此人年至四十,面容白净,身上穿着的是白色深衣。
这深衣,是地位高者才配穿戴的。
他不过是一个琴师,乐工之流,本不应穿这个。
但是今日,他要见的人是秦王嬴政,所以秦国上卿冯去疾特意命他换上深衣。
高渐离素来好白色。
白色,是燕国的冬天的颜色。
想当初,高渐离一袭白色布衣在身,神色冷傲,眼中一股决然。
冯劫一见此人,就觉得他有别常人,而且听了几曲,更是对他的琴技佩服之至。
可是谁想到,弹琴并不是他最擅长的,击筑才是。
是故,见多识广的冯去疾,第一次在冯府中见到这小子虚先生,抚着胡须,感叹道:此人绝非我冯家府中之人,当属陛下的咸阳宫。
但是这小子虚先生,性子高傲,听不懂他琴音的人,倘若听琴之人不能理解曲中之意,他便不再对他弹奏。
是故,这小子虚先生,来了他冯府足足半年,他不过他数首曲子而已。
如此恃才傲物、超凡脱俗之士,天下少有。
所谓奇货可居。
冯去疾越发把他当个宝贝。
但是这宝贝是要献给秦王的,否则,冯去疾是难以忍受他豢养着的琴师,竟然如此桀骜不驯。

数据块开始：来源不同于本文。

gapfilled_cpd15793_c0 (C-CoMP-STC/GEM-mit1002): Porphyrin and chlorophyll metabolism
Organism: an organism or community that the file does not name
19 reactions and 18 genes.
The model file names no subsystems; reactions are grouped by the subsystem or pathway that their identifiers have in BiGG, VMH, KEGG or MetaCyc.

reaction | equation | compartment | EC | gene rule | PMID
rxn03384_c0: Uroporphyrinogen I carboxy-lyase | 4 H+ + UroporphyrinogenI => 4 CO2 + CoproporphyrinogenI | cytosol | 4.1.1.37 | 3675 | -
rxn03535_c0: ATP:cob(I)yrinic acid-a,c-diamide Cobeta-adenosyltransferase | ATP + H+ + Cob(I)yrinate diamide => Triphosphate + Adenosyl cobyrinate diamide | cytosol | 2.5.1.17 | 1579 | -
rxn00029_c0: 5-aminolevulinate hydro-lyase (adding 5-aminolevulinate and cyclizing; porphobilinogen-forming) | 2 5-Aminolevulinate => 2 H2O + H+ + Porphobilinogen | cytosol | 4.2.1.24 | 496 | -
rxn00060_c0: porphobilinogen:(4-[2-carboxyethyl]-3-[carboxymethyl]pyrrol-2-yl)methyltransferase (hydrolysing) | H2O + 4 Porphobilinogen => 4 NH3 + Hydroxymethylbilane | cytosol | 2.5.1.61, 4.3.1.8 | 96 | -
rxn02264_c0: Hydroxymethylbilane hydro-lyase(cyclizing) | Hydroxymethylbilane <=> H2O + UroporphyrinogenIII | cytosol | 4.2.1.75 | 95 | -
rxn02288_c0: Uroporphyrinogen-III carboxy-lyase | 4 H+ + UroporphyrinogenIII => 4 CO2 + CoproporphyrinogenIII | cytosol | 4.1.1.37 | 3675 | -
rxn04704_c0: coproporphyrinogen-III:S-adenosyl-L-methionine oxidoreductase(decarboxylating) | 2 S-Adenosyl-L-methionine + CoproporphyrinogenIII => 2 CO2 + 2 L-Methionine + ProtoporphyrinogenIX + 2 5'-Deoxyadenosine | cytosol | 1.3.98.3, 1.3.99.22 | 2239 | -
rxn02303_c0: Coproporphyrinogen:oxygen oxidoreductase(decarboxylating) | O2 + 2 H+ + CoproporphyrinogenIII => 2 H2O + 2 CO2 + ProtoporphyrinogenIX | cytosol | 1.3.3.3 | 25 | -
rxn02774_c0: S-Adenosyl-L-methionine:uroporphyrin-III C-methyltransferase | NAD + Precorrin 2 <=> NADH + 2 H+ + Sirohydrochlorin | cytosol | 1.3.1.76 | 645 or 682 | -
rxn02056_c0: S-Adenosyl-L-methionine:uroporphyrin-III C-methyltransferase | 2 H+ + Siroheme <=> Sirohydrochlorin + Fe2+ | cytosol | 4.99.1.4 | 645 or 682 | -
rxn00056_c0: Fe(II):oxygen oxidoreductase | O2 + 4 H+ + 4 Fe2+ => 2 H2O + 4 fe3 | cytosol | 1.16.3.1 | 2046 or 2048 or 2047 | -
rxn00224_c0: protoheme ferro-lyase (protoporphyrin-forming) | Protoporphyrin + Fe2+ <=> Heme + 2 H+ | cytosol | 4.99.1.1 | 3662 | -
rxn05120_c0: protoheme IX farnesyltransferase | H2O + Heme + Farnesyldiphosphate => PPi + H+ + hemeO | cytosol | 2.5.1.- | 3906 or 3804 | -
rxn01629_c0: (S)-4-Amino-5-oxopentanoate 4,5-aminomutase | 5-Aminolevulinate <=> L-Glutamate1-semialdehyde | cytosol | 5.4.3.8 | 405 | -
rxn06591_c0: L-glutamate-semialdehyde: NADP+ oxidoreductase(L-glutamyl-tRNA(Glu)-forming) | NADPH + H+ + L-Glutamyl-tRNA-Glu <=> NADP + L-Glutamate1-semialdehyde + tRNA-Glu | cytosol | 1.2.1.70 | 1451 | -
rxn06937_c0: L-Glutamate:tRNA(Glu) ligase (AMP-forming) | ATP + L-Glutamate + tRNA-Glu => PPi + AMP + H+ + L-Glutamyl-tRNA-Glu | cytosol | 6.1.1.17, 6.1.1.24 | 1354 | -
rxn05029_c0: ATP:cobinamide Cobeta-adenosyltransferase | ATP + H+ + Cobinamide => Triphosphate + Adenosyl cobinamide | cytosol | 2.5.1.17 | 1579 | -
rxn01084_c0: ATP:cob(I)alamin Co-beta-adenosyltransferase | ATP + Cbl => Calomide + Triphosphate | cytosol | 2.5.1.17 | 1579 | -
rxn15940_c0: 7(1)-hydroxychlorophyll-a:NADP+ oxidoreductase | 7(1)-Hydroxychlorophyll a + NADP => Chlorophyll b + NADPH + H+ | cytosol | 1.1.1.294 | - | -

Genes: 3675, 96, 95, 1579, 1354, 3906, 3804, 496, 645, 682, 405, 2239, 25, 2046, 2048, 2047, 1451, 3662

只是,就在几天前,他改了主意。他想要将其送给太子,因为太子很喜欢十八世子,要给他找一个乐师教导十八世子。
但是没想到太子在封君的事上并不能起到什么作用。
于是,冯去疾打消了原先将此人献给太子的念头,决定还是把子虚先生献给大王。
恰逢大王头疾刚过,他此时来献人,合情合理。
冯去疾捻捻自己的胡子,抬头望了望太阳,而后抖了抖宽大的长袖。
今日冯去疾只是来献人,所以没有穿朝服,穿的是褐色公服。
高冠在上,虽然年老,但是举手投足,锐气十足。
而换了一身白色深衣后,让原本一脸沧桑的中年大叔高渐离身上平添了些许儒雅之气。
高渐离立在咸阳宫门前。
抬头向上一看。
高渐离愣住了。
咸阳宫。
从右向左,三个大字,刻在上面。
想当初,荆兄也是由此门进入咸阳宫的吧。
高渐离不由得再次往前看。
前面是一条长长的红色漆木宫道,宫道的尽头,是白色砖砌楼梯,楼梯再往上,是一座气势宏伟的宫殿。
但是,高渐离看着这宫门,眼中却流露出明显的惧色。
一时间,无数思绪在高渐离脑海之中奔腾。像是冲了堤岸的河水,顷刻淹没了所有的低地。
高渐离自己也被那河水给淹没了。
为燕国报仇?
来的路上,高渐离问了自己好多遍。
燕王称臣的消息,高渐离已经从冯家父子那里听说了。
那为荆兄报仇?
天下一统,这是高渐离在冯家听到过次数最多的话。
天下已经太平无事,他此时刺秦王,又是在做什么?
荆兄的心意,他是明白的。
荆兄可以刺杀嬴政的事情,他听说了。荆兄是可以成功杀了嬴政的,但是他失手了。
是因为他是想要得到秦王的约契,以报答燕太子丹。
荆轲想要停止秦国和燕国的战争。
只是,他不是荆轲,他是高渐离。
而且也是因为荆轲,他只能选择隐姓埋名。
秦王欲对他除之而后快,因为他是荆轲好友。
但田光和张良却一直鼓动支持他。
高渐离其实很为难。
他自打入了咸阳,极少安眠,近期才好了些。
曾经视死如归的慨然,眼中的锋利都被半年的休闲岁月消磨了不少。
按兵不动,那是张良先生的指示。
但是张良先生不知道,他生活在水深火热之中。
复仇的火焰越来越微弱,而求生的欲望又在岸边挣扎,是故高渐离心中越发苦涩,只能以对周遭的人加以排斥,求个安静以暂且缓解心中苦闷。
冯家待他确实好。
却不曾想,这天下真的没有免费的汤喝。
他是被冯家预定好,要献给秦王嬴政的。
值守宫门的人见到是上卿冯去疾,只对冯去疾做了简单的记录,而后就将目光看向了这个白衣琴师。
“此人是老夫带来觐见君上的。”
守卫听了,不再多问,直接放行。
冯上卿,那可是昔日的少府,如今的上卿,大王跟前的红人。
冯上卿带来的人,绝对没有问题。
守卫放了行,冯去疾正要迈步,却忽然间发现子虚整个人木在宫门前面,分明是在神游。
冯去疾很是平心静气,语调不高不低。
“子虚先生——”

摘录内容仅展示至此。